Well, Chisato isn’t about to let her partner get killed, so she springs into action, firing rounds that create puffs of colored sand to blind Jin (a modern take on an ancient ninja blinding tactic metsubushi) then gets right up in Jin’s business and unloads a clip of concussive rounds that put him down without ending his life.

When Matsushita sees Jin is still alive, he insists Chisato kill him, reminding her of the mission she carries as an Alan Child. Because Chisato is Chisato, she respectfully declines to kill Jin, saying she only wants to help others, like the person who gave her her Alan pendant. With that, all of Matsushita’s machines shut down, and we get the biggest twist of the episode: Matsushita didn’t exist.

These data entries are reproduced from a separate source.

Corneal dystrophy Fuchs endothelial 1
Homo sapiens, Enrichr library Rare Diseases GeneRIF Gene Lists

Set type: genes associated with a disease
Resource: https://www.ncbi.nlm.nih.gov/gene/about-generif

Genes (21):
ADH1B APEX1 CLU COL8A2 DMPK FAS FASLG IL23R LIG3 LOXHD1 MBNL1 MIR29B1 NFE2L2 PARK7 RAD51 SLC4A11 SNAI1 TCF4 TGFBI VSX1 ZEB1
PD082261
Homo sapiens, Probes & Drugs

Targets (4):
- CASP1 (caspase 1): biochemical pActivity 5.8
- CASP8 (caspase 8): biochemical pActivity 6.31
- CASP3 (caspase 3): biochemical pActivity 8.3
- CASP7 (caspase 7): biochemical pActivity 6.92
PLRG1 interacts with RAF1 (BioGRID) [PMID 36244648]; RBM14 (BioGRID) [PMID 22939629]; RBM22 (IntAct) [PMID 28502770]; RBM39 (BioGRID) [PMID 22939629, 28302793, 35271311]; RBM48 (IntAct) [PMID 33509932]; RBM6 (BioGRID) [PMID 35271311]; RBM8A (IntAct) [PMID 28502770]; RBMX (BioGRID) [PMID 35831314]; RBMX2 (IntAct) [PMID 33509932]; RC3H1 (BioGRID) [PMID 30209976]; RC3H2 (BioGRID) [PMID 30209976]; RECQL4 (BioGRID) [PMID 29229926]; RNF113A (IntAct) [PMID 33509932]; RNF157 (BioGRID) [PMID 28655764]; RNF4 (BioGRID) [PMID 29180619]; RNF40 (BioGRID) [PMID 35271311]; RPA1 (BioGRID) [PMID 35831314]; RPA2 (BioGRID) [PMID 35831314]; RPA3 (BioGRID) [PMID 35831314]; RPL9 (BioGRID) [PMID 22939629]; RPL9P7 (BioGRID) [PMID 22939629]; RPL9P8 (BioGRID) [PMID 22939629]; SCARNA22 (BioGRID) [PMID 22751105]; SCNM1 (IntAct) [PMID 33509932]; SF3A1 (BioGRID) [PMID 22939629, 26344197, 35271311].
PLRG1 interacts with SF3A2 (IntAct/BioGRID) [PMID 17332742, 26344197, 35271311]; SF3A3 (BioGRID) [PMID 26344197]; SF3B1 (IntAct/BioGRID) [PMID 22365833, 33509932, 35271311, 35831314]; SF3B2 (IntAct/BioGRID) [PMID 33509932, 35831314]; SF3B3 (IntAct/BioGRID) [PMID 26344197, 33509932]; SF3B4 (IntAct/BioGRID) [PMID 33509932, 35831314]; SF3B5 (IntAct) [PMID 33509932]; SF3B6 (IntAct) [PMID 33509932]; SLU7 (IntAct) [PMID 28502770]; SNIP1 (IntAct/BioGRID) [PMID 30404004, 33509932]; SNRNP200 (IntAct) [PMID 28502770, 33509932]; SNRNP40 (IntAct/BioGRID) [PMID 28502770, 33509932, 37689310]; SNRNP70 (BioGRID) [PMID 29802200]; SNRPA (BioGRID) [PMID 35271311, 35831314]; SNRPA1 (IntAct/BioGRID) [PMID 22939629, 28502770, 35831314]; SNRPB (IntAct/BioGRID) [PMID 28502770, 33509932, 35271311]; SNRPB2 (IntAct/BioGRID) [PMID 28502770, 35271311]; SNRPC (BioGRID) [PMID 35271311]; SNRPD1 (IntAct/BioGRID) [PMID 28502770, 33509932, 35831314]; SNRPD2 (IntAct/BioGRID) [PMID 26344197, 28502770, 33509932, 35831314]; SNRPD3 (IntAct/BioGRID) [PMID 28502770, 33509932, 35831314]; SNRPE (IntAct) [PMID 28502770, 33509932]; SNRPF (IntAct/BioGRID) [PMID 28502770, 33509932, 35271311]; SNRPG (IntAct) [PMID 28502770, 33509932]; SNW1 (IntAct/BioGRID) [PMID 20467437, 26344197, 28502770, 33509932].
PLRG1 interacts with SRRM1 (IntAct/BioGRID) [PMID 16159877, 33509932, 35831314]; SRRM2 (IntAct) [PMID 28502770, 33509932]; SRSF1 (BioGRID) [PMID 35831314]; SRSF2 (BioGRID) [PMID 35831314]; SSRP1 (BioGRID) [PMID 35271311]; STAU1 (BioGRID) [PMID 36232890]; STIP1 (BioGRID) [PMID 33239621]; SUZ12 (BioGRID) [PMID 24457600]; SWSAP1 (IntAct) [PMID 31665741]; SYF2 (IntAct/BioGRID) [PMID 28502770, 28514442, 33961781]; TADA2A (BioGRID) [PMID 20508642]; TOP1 (BioGRID) [PMID 35271311]; TOP2A (BioGRID) [PMID 35831314]; TRIM67 (BioGRID) [PMID 36215168]; TSSC4 (BioGRID) [PMID 28561026]; U2AF2 (BioGRID) [PMID 21536736]; UCHL5 (BioGRID) [PMID 22939629]; UFL1 (BioGRID) [PMID 32807901]; USB1 (IntAct/BioGRID) [PMID 23022480, 26186194, 28514442, 33961781]; USP42 (IntAct/BioGRID) [PMID 19615732]; VCP (BioGRID) [PMID 29599191]; WDR5 (BioGRID) [PMID 33022573]; WWP2 (BioGRID) [PMID 31048545]; XAB2 (IntAct/BioGRID) [PMID 22939629, 26344197, 28502770, 28514442, 33961781]; XPA (BioGRID) [PMID 35831314].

It turns out a medical patient that was missing from a facility was used as a “fake” Matsushita by a third party, who saw through the goggles on the man’s eyes, remote controled his wheelchair, and spoke via the internet. Why this person went through so much trouble to specifically try to make Chisato kill Jin, we don’t know. We only know that a woman paid Jin cash to kill “Matsushita” and he didn’t ask any more questions.

If last week’s Lycoris massacre wasn’t foreboding enough, the penultimate scene in this episode features Mashima’s grey overall-wearing associates luring the attention of a Lycoris so he can run her down with his car, and then they empty their clips into her for good measure. All of these guys have a serious hatred of the Lycoris, and they’re surely not done. Someone will have to stop them, and lethal force may be necessary.

But at least for a little while longer (probably too short a while), Chisato and Takina don’t have to worry about that. Unaware of the Lycrois killings, Chisato is more worried about whether being called an amazing tour guide was just a lie. Takina assures her that she wasn’t, and whoever was controlling that poor old man was genuine in their praise.

Then, with no one else around, Takina sees Chisato is open and lays her head upon her chest so she can hear—or rather not hear—her lack of a heartbeat. It is a beautifully animated (no surprise for this show) and incredibly heartwarming gesture that shows just how close these two have become. Unfortunately, this comes just in time for the shit to hit the fan courtesy of Mashima.